** Opening ENTRIES SUPPLIED block **

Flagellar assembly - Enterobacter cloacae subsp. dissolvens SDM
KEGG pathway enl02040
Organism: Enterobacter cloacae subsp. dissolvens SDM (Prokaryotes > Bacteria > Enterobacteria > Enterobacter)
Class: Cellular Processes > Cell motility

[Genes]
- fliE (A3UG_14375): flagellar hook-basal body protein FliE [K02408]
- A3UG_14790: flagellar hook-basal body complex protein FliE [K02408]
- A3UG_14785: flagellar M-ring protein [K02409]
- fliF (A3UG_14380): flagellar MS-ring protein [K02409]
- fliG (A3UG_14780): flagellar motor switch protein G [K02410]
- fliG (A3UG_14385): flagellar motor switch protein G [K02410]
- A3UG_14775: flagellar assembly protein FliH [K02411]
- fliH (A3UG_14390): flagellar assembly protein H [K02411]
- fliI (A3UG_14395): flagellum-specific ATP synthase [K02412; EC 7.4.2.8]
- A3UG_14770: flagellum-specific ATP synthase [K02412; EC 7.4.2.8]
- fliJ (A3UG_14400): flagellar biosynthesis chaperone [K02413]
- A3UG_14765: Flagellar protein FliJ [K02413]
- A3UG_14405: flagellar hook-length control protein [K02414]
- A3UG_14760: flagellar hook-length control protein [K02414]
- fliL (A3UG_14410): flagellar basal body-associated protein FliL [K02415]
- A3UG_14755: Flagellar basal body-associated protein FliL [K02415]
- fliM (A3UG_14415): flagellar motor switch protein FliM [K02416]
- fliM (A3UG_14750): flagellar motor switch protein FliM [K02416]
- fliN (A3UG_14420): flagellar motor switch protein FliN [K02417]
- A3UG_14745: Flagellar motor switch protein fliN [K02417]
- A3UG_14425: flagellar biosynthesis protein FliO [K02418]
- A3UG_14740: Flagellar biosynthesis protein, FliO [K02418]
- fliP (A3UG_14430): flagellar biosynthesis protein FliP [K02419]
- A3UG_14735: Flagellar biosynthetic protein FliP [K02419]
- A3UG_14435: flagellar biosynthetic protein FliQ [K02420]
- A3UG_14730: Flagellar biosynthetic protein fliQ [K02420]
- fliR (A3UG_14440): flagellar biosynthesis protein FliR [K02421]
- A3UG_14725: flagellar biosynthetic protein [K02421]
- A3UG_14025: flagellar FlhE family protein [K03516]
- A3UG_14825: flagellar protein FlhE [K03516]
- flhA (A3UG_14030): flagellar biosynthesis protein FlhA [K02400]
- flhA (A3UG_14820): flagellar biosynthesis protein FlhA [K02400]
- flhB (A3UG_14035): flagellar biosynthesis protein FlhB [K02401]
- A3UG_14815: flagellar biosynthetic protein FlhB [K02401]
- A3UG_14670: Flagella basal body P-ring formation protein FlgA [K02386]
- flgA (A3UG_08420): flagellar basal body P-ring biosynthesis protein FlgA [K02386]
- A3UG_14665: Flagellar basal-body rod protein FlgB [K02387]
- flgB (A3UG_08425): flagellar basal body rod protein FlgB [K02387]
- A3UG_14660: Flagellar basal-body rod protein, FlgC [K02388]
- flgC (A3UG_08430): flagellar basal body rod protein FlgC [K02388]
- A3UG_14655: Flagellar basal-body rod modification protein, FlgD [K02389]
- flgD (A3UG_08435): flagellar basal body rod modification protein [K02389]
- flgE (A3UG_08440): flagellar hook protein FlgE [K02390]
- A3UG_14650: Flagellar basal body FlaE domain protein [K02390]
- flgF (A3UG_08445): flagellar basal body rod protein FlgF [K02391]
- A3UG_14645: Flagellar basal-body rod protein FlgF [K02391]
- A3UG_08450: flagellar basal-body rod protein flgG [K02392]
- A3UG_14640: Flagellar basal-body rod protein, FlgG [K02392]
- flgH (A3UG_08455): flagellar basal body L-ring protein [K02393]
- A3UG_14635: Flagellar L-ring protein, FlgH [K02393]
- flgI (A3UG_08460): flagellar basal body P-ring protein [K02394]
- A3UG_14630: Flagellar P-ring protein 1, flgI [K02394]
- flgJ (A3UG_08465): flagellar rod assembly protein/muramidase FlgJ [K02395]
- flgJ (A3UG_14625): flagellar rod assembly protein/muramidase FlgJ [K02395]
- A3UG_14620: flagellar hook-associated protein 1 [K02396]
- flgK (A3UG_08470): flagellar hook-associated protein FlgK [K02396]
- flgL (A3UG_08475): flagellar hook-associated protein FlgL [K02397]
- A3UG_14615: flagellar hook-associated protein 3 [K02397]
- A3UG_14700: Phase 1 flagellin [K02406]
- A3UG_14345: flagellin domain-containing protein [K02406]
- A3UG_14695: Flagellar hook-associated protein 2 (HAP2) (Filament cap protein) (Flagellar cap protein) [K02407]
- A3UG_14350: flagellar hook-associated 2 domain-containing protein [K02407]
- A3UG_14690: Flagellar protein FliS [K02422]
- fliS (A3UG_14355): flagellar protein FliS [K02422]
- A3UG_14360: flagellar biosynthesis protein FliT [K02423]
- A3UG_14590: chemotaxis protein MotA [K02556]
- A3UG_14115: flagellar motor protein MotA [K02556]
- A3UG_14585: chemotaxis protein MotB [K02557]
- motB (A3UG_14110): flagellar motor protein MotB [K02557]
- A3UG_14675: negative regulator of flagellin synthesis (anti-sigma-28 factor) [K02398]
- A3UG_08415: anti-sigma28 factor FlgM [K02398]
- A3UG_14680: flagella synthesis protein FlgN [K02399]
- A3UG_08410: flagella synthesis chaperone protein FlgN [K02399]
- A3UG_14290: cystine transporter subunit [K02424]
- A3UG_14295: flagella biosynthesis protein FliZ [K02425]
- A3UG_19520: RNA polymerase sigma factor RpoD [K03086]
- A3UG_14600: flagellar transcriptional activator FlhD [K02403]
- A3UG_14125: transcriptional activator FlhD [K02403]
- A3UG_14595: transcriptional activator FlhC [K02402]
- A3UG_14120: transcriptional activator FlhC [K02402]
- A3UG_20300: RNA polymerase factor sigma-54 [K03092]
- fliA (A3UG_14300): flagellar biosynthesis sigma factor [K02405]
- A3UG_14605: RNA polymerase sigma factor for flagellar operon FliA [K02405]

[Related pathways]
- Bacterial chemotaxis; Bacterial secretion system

** Closing ENTRIES SUPPLIED block **

YOUR OBJECTIVE
Go through the lines above and count those with "FliM"; report only the number.

SOLVED EXERCISE
2